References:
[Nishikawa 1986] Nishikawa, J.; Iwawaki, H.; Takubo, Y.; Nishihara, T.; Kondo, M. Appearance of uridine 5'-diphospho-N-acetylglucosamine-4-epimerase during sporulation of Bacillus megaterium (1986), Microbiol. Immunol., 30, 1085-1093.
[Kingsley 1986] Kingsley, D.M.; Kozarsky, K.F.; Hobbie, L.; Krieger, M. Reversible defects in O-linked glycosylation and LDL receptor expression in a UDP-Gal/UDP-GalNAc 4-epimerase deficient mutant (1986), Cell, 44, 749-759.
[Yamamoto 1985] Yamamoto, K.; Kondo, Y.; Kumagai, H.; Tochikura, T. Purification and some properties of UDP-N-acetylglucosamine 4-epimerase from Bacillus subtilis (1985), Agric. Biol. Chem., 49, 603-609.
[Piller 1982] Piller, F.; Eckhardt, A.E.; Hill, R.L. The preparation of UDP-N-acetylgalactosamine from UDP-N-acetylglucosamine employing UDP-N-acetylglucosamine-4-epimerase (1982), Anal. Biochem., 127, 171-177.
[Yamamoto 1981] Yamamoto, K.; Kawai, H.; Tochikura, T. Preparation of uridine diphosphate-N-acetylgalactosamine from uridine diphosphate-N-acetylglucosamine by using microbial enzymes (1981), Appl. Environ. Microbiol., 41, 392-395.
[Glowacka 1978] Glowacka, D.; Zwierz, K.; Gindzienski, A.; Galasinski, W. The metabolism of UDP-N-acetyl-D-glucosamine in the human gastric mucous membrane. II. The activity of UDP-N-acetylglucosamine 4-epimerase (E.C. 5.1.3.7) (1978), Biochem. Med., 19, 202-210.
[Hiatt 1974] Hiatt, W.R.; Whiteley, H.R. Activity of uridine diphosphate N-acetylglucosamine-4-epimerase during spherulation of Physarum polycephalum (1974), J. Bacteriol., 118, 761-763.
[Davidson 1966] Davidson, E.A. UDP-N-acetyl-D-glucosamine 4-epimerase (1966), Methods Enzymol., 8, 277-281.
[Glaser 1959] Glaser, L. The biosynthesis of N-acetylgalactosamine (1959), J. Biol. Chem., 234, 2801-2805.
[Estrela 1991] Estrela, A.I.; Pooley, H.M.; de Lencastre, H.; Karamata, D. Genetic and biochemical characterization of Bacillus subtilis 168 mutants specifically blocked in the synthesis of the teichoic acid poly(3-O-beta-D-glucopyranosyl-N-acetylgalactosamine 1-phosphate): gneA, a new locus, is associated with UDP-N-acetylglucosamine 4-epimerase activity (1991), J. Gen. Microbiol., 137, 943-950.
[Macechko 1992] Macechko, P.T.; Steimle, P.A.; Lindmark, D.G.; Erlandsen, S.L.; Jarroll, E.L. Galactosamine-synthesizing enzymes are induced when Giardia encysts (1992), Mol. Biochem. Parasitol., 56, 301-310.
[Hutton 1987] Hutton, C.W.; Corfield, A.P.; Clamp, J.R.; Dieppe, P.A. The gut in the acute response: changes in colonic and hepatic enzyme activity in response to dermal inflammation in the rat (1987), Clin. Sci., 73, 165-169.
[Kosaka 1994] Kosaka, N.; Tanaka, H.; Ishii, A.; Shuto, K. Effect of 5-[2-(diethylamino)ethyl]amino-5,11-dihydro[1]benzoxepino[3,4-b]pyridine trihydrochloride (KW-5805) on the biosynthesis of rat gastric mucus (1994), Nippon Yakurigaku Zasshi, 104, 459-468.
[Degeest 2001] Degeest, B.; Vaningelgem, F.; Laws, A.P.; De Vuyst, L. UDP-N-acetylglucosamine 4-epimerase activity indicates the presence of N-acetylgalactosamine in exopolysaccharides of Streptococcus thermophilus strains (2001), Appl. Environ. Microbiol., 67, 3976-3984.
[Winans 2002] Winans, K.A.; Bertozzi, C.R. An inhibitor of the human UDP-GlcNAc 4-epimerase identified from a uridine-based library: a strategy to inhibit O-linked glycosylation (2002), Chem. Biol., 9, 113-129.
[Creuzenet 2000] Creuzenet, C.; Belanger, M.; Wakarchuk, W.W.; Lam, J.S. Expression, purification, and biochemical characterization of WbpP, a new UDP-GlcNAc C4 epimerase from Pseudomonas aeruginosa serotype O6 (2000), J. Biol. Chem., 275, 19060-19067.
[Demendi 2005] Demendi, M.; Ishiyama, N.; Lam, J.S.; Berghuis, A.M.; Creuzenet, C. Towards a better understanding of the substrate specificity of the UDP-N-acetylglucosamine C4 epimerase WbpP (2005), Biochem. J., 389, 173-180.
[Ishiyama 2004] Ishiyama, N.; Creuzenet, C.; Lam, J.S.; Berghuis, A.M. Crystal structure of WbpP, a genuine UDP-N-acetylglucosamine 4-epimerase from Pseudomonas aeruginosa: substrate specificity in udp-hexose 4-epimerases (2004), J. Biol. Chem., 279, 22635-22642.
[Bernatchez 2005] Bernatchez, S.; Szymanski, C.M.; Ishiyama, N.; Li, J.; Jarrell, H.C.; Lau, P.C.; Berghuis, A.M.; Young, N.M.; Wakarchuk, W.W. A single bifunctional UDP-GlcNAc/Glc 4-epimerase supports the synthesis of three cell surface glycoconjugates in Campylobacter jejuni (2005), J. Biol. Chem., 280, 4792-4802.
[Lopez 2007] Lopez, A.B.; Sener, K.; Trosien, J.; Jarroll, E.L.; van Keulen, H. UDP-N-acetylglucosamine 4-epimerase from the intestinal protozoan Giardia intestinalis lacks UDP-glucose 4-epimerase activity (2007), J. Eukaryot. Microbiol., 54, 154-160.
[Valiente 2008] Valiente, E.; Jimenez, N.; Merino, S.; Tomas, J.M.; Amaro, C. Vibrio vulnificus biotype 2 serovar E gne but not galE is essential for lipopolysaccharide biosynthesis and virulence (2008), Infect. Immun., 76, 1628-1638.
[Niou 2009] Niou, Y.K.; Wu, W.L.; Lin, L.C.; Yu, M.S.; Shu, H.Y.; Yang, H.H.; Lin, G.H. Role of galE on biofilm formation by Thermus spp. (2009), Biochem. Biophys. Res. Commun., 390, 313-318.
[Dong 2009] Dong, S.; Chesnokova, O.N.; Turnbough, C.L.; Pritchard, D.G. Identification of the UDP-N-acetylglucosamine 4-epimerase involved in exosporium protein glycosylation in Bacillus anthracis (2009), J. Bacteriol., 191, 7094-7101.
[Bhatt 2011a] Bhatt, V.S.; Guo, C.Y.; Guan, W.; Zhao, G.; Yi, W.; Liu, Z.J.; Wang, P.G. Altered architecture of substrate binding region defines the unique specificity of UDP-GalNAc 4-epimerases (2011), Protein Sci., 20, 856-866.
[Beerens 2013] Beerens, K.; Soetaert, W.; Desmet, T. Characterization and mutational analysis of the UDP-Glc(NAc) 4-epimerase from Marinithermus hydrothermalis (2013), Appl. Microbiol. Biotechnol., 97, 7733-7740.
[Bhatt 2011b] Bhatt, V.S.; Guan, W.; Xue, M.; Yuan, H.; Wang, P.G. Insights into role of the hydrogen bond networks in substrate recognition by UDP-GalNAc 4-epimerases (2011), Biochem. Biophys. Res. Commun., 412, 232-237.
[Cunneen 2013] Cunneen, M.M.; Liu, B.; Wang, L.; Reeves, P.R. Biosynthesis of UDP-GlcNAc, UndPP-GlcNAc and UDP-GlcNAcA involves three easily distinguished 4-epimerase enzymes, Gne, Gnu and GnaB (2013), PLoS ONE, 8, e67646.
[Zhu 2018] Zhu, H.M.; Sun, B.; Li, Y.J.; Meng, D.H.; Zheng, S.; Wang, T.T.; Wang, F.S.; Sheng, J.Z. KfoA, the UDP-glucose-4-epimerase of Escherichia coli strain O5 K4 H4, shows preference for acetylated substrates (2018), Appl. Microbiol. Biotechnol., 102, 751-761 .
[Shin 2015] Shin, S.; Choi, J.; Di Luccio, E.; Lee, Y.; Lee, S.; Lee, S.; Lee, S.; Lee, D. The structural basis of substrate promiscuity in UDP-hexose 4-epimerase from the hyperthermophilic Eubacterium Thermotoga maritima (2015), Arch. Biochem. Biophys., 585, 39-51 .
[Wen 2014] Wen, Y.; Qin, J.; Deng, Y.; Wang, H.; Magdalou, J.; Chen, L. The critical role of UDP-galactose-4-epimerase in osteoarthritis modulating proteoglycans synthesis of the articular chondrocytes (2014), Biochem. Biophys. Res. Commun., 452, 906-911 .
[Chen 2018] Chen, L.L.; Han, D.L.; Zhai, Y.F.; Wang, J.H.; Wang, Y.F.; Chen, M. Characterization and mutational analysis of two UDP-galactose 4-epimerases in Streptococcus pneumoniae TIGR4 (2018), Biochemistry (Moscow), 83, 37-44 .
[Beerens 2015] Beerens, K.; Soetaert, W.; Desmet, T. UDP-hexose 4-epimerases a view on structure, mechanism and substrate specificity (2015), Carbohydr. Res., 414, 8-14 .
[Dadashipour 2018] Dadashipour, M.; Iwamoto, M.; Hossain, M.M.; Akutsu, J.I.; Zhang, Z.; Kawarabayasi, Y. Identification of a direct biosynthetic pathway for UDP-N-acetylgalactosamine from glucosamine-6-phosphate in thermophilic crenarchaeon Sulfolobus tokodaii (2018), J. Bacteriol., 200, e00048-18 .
...
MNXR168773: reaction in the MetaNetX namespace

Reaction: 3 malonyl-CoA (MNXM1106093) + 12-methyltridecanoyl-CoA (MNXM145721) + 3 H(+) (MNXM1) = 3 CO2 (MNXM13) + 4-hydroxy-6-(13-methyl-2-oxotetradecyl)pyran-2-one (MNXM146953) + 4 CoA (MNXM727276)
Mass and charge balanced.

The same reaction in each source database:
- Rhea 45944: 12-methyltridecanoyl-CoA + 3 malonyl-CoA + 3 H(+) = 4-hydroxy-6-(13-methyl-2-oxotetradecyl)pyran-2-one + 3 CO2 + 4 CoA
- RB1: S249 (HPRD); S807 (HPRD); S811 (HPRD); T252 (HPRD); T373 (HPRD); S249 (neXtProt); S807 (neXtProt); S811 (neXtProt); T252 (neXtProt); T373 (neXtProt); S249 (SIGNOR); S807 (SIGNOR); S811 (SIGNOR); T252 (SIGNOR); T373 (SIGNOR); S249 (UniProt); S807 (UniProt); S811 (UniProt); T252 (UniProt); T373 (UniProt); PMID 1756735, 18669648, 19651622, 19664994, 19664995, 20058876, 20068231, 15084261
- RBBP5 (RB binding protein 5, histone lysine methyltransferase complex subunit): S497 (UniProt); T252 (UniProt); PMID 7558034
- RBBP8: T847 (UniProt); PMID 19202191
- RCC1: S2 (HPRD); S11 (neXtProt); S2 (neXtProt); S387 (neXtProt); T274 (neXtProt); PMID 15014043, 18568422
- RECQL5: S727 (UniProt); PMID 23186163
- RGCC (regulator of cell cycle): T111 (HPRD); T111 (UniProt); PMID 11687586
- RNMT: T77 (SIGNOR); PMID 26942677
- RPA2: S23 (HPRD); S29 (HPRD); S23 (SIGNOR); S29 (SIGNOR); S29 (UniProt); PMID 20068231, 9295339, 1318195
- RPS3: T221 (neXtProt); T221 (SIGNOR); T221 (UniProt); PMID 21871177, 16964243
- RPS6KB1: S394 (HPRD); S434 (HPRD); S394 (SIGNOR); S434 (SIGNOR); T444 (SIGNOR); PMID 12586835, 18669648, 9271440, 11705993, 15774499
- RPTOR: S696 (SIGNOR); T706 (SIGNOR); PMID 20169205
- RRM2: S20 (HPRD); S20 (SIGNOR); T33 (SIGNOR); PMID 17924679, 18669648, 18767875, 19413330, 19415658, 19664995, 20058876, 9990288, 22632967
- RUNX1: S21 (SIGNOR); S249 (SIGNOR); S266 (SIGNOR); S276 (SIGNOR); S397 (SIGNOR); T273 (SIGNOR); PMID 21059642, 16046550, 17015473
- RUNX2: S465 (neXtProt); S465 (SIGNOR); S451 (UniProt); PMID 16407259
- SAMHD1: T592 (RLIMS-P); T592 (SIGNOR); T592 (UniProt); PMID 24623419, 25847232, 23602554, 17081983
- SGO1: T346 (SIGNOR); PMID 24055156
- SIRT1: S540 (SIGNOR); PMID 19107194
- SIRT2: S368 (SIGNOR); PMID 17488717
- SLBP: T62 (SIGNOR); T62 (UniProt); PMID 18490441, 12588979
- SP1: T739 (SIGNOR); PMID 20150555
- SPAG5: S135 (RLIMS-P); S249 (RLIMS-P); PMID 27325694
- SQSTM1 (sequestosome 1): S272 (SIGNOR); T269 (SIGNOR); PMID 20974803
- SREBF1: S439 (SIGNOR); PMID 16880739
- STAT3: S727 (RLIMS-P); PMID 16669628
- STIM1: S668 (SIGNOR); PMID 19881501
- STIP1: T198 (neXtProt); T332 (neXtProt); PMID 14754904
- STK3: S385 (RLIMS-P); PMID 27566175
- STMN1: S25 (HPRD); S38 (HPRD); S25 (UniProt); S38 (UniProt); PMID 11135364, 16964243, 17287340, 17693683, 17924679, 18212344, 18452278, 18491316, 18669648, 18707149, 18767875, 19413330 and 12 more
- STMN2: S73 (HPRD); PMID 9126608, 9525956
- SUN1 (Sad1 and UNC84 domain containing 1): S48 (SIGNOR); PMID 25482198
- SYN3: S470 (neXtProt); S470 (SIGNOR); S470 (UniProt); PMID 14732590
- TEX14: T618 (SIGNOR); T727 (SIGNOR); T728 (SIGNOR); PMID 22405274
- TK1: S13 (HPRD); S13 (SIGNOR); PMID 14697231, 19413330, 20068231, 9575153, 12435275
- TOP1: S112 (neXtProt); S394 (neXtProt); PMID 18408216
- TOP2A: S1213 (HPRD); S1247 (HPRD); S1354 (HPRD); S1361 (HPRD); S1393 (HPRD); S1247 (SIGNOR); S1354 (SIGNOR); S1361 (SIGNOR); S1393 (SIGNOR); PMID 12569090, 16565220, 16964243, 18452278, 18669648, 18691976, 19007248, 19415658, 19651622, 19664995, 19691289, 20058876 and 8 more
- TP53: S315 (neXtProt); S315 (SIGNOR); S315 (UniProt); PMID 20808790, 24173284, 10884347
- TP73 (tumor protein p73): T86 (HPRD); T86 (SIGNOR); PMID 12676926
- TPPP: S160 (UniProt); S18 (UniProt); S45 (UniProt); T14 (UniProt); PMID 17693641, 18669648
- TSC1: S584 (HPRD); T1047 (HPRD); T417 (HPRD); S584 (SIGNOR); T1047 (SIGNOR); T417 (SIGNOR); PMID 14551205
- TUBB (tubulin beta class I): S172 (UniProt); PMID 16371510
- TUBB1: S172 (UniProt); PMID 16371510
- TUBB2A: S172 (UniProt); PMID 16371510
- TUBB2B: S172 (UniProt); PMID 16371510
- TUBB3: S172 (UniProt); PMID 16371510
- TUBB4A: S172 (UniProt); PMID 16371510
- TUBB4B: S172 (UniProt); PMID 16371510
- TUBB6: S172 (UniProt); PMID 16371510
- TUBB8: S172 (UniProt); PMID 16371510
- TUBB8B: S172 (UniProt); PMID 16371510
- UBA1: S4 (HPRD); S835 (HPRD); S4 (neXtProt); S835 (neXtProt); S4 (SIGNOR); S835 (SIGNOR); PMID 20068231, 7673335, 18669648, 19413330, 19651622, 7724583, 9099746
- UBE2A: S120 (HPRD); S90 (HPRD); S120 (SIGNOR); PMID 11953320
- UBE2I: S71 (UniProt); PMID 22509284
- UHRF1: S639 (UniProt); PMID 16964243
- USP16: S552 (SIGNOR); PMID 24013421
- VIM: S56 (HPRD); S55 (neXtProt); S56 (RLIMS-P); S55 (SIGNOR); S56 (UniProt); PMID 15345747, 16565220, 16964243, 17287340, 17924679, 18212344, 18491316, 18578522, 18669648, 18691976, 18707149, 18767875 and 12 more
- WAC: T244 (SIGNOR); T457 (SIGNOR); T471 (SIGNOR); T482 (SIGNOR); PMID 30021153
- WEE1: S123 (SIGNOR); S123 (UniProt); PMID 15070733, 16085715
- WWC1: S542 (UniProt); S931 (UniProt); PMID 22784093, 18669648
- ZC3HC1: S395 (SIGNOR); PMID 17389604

What the task requires = Gather each line from the entries above that includes the word "hydroxy".

Task result =
Reaction: 3 malonyl-CoA (MNXM1106093) + 12-methyltridecanoyl-CoA (MNXM145721) + 3 H(+) (MNXM1) = 3 CO2 (MNXM13) + 4-hydroxy-6-(13-methyl-2-oxotetradecyl)pyran-2-one (MNXM146953) + 4 CoA (MNXM727276)
- Rhea 45944: 12-methyltridecanoyl-CoA + 3 malonyl-CoA + 3 H(+) = 4-hydroxy-6-(13-methyl-2-oxotetradecyl)pyran-2-one + 3 CO2 + 4 CoA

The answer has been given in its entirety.